[What this task involves]
Repeat verbatim, and only, the lines of the data below, beginning at the line that contains "H+ + L-phenylalanine" and stopping after the line that contains "WP_000451196.1, 454166.8.3582_1.peg, 454166.8.435_3.peg".

[Recorded data]

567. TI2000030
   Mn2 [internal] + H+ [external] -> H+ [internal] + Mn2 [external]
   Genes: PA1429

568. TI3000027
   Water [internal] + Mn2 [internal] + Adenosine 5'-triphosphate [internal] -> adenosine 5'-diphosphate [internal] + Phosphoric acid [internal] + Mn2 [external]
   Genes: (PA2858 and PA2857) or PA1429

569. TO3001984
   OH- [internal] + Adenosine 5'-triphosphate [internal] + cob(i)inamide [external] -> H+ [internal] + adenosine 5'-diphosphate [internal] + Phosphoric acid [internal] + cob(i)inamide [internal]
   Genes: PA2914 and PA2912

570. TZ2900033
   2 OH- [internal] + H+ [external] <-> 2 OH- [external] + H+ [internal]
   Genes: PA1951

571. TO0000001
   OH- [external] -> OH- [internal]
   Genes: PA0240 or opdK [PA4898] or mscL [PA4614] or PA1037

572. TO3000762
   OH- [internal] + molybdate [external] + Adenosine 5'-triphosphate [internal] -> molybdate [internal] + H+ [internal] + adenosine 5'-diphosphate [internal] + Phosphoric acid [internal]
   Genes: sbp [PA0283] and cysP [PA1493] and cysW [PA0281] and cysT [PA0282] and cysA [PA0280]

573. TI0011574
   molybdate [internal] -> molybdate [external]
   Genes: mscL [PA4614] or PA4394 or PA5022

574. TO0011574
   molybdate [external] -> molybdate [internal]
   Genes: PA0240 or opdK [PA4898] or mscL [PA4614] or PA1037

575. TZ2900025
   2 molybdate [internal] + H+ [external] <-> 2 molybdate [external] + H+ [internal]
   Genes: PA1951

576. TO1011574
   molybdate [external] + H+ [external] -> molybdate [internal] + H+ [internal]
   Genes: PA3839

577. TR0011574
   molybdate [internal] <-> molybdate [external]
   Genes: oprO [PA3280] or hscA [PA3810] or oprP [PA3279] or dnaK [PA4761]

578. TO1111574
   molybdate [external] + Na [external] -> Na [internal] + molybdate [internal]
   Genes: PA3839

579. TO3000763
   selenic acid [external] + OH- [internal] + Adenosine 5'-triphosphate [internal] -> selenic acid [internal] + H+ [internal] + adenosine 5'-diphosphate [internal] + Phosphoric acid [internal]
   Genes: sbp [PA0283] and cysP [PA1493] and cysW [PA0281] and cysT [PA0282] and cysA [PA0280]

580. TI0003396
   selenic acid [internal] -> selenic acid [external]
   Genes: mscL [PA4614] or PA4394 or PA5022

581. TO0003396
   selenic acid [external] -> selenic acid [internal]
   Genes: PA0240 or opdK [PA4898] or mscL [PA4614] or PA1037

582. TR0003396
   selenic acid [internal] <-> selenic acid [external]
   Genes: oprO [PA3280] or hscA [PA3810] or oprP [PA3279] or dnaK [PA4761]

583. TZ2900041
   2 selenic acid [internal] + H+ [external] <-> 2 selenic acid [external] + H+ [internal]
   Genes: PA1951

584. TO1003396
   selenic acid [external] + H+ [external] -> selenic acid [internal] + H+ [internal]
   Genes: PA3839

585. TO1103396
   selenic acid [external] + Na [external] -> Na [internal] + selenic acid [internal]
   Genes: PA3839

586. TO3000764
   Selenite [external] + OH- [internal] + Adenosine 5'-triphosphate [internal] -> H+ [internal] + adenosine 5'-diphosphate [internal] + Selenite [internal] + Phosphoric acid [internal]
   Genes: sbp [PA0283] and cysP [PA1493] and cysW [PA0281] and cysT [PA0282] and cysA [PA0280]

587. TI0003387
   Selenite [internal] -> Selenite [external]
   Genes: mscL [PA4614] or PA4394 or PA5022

[/Recorded data]
[Recorded data]

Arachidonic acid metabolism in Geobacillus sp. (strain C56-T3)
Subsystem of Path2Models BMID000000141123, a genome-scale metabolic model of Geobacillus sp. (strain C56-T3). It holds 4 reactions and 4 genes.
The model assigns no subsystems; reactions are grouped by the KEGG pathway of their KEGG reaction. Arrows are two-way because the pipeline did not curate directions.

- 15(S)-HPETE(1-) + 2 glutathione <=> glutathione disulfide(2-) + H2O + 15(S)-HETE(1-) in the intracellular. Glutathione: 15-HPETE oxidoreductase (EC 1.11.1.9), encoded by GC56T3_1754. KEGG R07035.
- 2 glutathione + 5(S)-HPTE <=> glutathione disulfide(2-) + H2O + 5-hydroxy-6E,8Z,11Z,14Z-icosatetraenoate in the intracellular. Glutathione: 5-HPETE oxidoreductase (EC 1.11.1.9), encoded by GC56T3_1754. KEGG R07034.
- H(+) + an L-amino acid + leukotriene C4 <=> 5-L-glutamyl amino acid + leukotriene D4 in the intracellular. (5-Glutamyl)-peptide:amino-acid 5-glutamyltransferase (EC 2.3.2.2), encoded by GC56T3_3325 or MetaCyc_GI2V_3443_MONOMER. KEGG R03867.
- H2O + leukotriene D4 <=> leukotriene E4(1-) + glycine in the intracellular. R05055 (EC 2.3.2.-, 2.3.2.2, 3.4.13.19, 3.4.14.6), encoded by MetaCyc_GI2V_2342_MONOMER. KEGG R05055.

[/Recorded data]
[Recorded data]

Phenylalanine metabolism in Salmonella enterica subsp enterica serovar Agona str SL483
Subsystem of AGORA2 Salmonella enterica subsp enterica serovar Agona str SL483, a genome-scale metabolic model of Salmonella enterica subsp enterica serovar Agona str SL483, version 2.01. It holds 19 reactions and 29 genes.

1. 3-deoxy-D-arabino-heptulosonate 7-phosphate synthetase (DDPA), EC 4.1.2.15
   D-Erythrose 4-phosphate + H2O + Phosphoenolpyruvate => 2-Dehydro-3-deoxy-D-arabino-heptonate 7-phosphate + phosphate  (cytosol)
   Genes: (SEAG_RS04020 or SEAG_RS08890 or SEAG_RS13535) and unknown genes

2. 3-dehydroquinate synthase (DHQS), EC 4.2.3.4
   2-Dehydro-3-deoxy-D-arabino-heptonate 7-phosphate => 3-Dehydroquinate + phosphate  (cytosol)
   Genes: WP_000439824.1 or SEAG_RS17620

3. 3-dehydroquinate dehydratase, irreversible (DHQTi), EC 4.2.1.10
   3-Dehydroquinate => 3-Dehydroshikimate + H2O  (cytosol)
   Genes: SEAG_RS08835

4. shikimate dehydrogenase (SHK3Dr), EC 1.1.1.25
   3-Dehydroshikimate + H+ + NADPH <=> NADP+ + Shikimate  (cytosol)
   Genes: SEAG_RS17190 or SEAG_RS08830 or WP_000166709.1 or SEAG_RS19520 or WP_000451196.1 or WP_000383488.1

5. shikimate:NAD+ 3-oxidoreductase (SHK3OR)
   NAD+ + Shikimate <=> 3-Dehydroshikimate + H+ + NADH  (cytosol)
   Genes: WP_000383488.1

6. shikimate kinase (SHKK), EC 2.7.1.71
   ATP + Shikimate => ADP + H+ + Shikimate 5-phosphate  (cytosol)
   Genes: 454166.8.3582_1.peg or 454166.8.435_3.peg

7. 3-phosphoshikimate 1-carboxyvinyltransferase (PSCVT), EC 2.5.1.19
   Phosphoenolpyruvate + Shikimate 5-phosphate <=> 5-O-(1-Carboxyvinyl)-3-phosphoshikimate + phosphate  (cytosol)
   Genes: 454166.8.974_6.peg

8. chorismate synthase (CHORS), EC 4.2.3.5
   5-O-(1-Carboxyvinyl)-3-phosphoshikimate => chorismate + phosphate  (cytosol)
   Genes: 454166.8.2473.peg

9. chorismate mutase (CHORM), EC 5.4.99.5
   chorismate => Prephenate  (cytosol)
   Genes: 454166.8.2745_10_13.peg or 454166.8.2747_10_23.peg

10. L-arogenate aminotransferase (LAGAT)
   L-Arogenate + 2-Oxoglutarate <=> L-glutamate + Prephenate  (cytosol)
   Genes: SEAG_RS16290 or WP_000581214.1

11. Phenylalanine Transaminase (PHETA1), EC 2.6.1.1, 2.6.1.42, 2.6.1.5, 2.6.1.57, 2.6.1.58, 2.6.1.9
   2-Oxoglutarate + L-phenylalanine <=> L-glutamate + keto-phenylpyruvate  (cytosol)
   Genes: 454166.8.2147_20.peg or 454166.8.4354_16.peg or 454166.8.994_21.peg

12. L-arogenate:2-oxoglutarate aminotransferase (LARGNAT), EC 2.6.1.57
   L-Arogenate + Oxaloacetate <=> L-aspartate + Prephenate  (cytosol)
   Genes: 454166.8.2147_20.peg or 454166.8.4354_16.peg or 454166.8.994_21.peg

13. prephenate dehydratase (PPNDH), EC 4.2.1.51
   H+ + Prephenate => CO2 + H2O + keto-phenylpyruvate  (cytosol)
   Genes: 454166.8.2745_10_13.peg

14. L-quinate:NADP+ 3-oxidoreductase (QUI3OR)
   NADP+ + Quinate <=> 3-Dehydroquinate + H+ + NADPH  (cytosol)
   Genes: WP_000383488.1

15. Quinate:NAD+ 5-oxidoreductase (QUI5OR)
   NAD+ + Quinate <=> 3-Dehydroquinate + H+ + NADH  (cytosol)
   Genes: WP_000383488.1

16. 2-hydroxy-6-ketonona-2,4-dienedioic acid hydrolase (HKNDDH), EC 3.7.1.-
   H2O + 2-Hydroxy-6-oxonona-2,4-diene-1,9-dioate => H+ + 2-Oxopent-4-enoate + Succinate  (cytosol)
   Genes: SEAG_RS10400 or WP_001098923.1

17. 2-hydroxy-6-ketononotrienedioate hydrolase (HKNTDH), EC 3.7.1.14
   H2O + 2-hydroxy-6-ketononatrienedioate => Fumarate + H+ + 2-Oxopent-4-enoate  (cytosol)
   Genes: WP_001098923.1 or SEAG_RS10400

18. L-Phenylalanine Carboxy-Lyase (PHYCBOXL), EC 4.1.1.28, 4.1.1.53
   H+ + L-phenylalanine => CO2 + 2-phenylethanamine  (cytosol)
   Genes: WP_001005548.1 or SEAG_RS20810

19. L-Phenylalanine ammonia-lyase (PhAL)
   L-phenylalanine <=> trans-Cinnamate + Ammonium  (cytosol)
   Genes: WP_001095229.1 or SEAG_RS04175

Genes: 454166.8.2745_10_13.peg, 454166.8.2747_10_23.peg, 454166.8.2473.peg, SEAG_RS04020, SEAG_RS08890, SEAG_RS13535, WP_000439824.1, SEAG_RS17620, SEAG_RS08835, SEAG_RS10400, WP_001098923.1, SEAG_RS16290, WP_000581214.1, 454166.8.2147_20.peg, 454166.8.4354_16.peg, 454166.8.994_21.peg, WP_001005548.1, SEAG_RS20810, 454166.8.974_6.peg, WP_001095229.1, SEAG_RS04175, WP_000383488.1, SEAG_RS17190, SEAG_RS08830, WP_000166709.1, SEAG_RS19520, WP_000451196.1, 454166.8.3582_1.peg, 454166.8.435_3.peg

[/Recorded data]

[Reply]
   H+ + L-phenylalanine => CO2 + 2-phenylethanamine  (cytosol)
   Genes: WP_001005548.1 or SEAG_RS20810

19. L-Phenylalanine ammonia-lyase (PhAL)
   L-phenylalanine <=> trans-Cinnamate + Ammonium  (cytosol)
   Genes: WP_001095229.1 or SEAG_RS04175

Genes: 454166.8.2745_10_13.peg, 454166.8.2747_10_23.peg, 454166.8.2473.peg, SEAG_RS04020, SEAG_RS08890, SEAG_RS13535, WP_000439824.1, SEAG_RS17620, SEAG_RS08835, SEAG_RS10400, WP_001098923.1, SEAG_RS16290, WP_000581214.1, 454166.8.2147_20.peg, 454166.8.4354_16.peg, 454166.8.994_21.peg, WP_001005548.1, SEAG_RS20810, 454166.8.974_6.peg, WP_001095229.1, SEAG_RS04175, WP_000383488.1, SEAG_RS17190, SEAG_RS08830, WP_000166709.1, SEAG_RS19520, WP_000451196.1, 454166.8.3582_1.peg, 454166.8.435_3.peg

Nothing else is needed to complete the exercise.